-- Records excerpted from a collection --
━━━━

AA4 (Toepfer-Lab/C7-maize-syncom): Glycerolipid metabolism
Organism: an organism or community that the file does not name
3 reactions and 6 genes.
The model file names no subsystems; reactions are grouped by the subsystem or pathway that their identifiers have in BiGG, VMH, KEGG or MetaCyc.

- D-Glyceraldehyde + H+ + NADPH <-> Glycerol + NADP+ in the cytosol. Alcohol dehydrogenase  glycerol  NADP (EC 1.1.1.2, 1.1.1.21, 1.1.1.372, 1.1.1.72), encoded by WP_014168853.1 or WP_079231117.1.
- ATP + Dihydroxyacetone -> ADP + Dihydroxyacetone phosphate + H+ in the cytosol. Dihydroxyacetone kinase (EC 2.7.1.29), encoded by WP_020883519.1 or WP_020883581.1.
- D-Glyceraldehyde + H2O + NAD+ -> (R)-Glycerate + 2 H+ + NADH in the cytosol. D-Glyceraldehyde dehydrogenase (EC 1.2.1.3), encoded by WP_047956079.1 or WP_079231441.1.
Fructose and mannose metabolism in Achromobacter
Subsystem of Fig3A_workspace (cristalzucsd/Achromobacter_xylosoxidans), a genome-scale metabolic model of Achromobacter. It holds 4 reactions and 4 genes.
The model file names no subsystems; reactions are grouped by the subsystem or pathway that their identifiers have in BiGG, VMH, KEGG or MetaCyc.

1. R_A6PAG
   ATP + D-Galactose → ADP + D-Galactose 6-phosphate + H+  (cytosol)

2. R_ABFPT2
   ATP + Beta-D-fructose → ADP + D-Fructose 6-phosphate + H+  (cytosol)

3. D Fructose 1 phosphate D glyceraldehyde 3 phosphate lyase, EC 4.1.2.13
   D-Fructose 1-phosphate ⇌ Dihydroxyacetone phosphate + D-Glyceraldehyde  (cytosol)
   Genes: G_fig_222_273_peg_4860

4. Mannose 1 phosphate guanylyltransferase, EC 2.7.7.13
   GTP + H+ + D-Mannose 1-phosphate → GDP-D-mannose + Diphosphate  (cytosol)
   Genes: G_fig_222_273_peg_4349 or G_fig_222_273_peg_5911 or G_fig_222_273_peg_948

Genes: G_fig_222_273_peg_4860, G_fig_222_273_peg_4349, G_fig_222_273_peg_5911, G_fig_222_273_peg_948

━━━━

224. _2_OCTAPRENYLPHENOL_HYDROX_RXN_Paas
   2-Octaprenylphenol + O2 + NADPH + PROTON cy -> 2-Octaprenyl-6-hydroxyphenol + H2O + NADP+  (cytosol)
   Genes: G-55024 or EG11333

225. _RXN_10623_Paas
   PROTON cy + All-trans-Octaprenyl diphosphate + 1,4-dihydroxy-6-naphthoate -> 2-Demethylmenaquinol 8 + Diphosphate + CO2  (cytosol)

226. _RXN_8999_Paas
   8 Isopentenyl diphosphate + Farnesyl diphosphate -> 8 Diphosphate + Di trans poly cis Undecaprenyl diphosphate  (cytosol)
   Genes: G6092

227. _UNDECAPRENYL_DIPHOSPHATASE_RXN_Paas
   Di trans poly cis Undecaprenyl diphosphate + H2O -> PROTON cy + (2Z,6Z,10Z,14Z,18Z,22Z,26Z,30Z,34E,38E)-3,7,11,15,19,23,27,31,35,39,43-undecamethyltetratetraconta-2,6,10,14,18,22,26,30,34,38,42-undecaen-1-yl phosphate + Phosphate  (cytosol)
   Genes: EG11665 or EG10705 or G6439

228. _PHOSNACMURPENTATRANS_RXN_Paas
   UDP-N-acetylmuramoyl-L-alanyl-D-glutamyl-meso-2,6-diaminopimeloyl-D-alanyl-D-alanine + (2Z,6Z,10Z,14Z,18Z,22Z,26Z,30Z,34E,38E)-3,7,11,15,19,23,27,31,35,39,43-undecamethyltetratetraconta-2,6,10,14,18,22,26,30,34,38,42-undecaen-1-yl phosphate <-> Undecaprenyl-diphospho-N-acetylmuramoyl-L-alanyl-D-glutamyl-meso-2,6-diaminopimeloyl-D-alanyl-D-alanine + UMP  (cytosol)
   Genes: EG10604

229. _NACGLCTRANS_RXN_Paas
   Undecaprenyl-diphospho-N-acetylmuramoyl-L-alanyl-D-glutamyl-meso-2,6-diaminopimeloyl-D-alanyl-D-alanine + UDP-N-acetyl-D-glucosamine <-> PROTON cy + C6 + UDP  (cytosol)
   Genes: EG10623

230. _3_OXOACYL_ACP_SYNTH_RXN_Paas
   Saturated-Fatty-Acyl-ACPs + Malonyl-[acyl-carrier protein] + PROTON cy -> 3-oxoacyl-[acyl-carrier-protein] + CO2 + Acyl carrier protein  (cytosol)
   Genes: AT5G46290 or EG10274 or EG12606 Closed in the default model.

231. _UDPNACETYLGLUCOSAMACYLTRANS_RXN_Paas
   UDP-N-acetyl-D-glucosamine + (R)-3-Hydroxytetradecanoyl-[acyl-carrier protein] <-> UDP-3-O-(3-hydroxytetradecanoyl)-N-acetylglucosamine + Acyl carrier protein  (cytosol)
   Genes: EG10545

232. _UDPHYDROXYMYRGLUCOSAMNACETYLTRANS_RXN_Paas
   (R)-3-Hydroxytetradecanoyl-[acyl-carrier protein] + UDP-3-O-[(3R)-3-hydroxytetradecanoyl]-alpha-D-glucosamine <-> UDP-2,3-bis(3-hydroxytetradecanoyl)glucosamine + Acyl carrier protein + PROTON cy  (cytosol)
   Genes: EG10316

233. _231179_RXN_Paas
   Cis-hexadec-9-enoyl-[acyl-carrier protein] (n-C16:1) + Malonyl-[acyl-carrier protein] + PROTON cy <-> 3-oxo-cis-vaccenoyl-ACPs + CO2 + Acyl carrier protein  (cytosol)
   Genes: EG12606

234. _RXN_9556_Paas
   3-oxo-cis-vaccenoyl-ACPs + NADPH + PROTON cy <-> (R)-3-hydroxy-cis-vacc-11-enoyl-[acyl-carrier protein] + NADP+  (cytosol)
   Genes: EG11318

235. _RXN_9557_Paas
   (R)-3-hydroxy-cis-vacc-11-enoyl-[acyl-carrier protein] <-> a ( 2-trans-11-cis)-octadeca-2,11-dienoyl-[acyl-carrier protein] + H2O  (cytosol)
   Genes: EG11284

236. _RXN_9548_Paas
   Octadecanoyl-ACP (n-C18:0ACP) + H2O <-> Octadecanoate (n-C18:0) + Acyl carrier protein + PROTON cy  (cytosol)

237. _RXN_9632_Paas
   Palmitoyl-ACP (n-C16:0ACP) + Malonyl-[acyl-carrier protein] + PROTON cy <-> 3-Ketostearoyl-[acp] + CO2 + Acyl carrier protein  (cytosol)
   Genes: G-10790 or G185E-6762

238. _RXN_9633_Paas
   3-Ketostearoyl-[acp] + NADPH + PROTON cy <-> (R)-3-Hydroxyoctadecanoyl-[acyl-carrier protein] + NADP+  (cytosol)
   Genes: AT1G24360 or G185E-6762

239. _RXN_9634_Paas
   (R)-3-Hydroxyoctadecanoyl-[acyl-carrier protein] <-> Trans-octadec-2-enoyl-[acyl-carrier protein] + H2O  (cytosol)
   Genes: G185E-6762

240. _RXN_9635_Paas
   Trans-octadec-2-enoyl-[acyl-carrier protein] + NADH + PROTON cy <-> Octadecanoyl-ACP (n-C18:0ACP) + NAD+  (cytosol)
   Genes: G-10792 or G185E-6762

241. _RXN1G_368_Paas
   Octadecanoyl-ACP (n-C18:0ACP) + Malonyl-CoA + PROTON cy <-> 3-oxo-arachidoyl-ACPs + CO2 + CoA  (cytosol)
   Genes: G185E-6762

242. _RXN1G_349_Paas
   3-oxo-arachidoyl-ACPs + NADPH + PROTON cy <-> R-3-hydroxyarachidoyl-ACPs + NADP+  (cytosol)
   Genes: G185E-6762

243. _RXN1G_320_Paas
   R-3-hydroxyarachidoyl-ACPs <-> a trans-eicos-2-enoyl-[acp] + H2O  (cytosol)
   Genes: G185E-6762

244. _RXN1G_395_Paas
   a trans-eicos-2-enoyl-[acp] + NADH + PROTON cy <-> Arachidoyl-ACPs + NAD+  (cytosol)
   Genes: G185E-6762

━━━━

Search the entries above for the string "dehydrogenase". Copy each line in which it appears.

- D-Glyceraldehyde + H+ + NADPH <-> Glycerol + NADP+ in the cytosol. Alcohol dehydrogenase  glycerol  NADP (EC 1.1.1.2, 1.1.1.21, 1.1.1.372, 1.1.1.72), encoded by WP_014168853.1 or WP_079231117.1.
- D-Glyceraldehyde + H2O + NAD+ -> (R)-Glycerate + 2 H+ + NADH in the cytosol. D-Glyceraldehyde dehydrogenase (EC 1.2.1.3), encoded by WP_047956079.1 or WP_079231441.1.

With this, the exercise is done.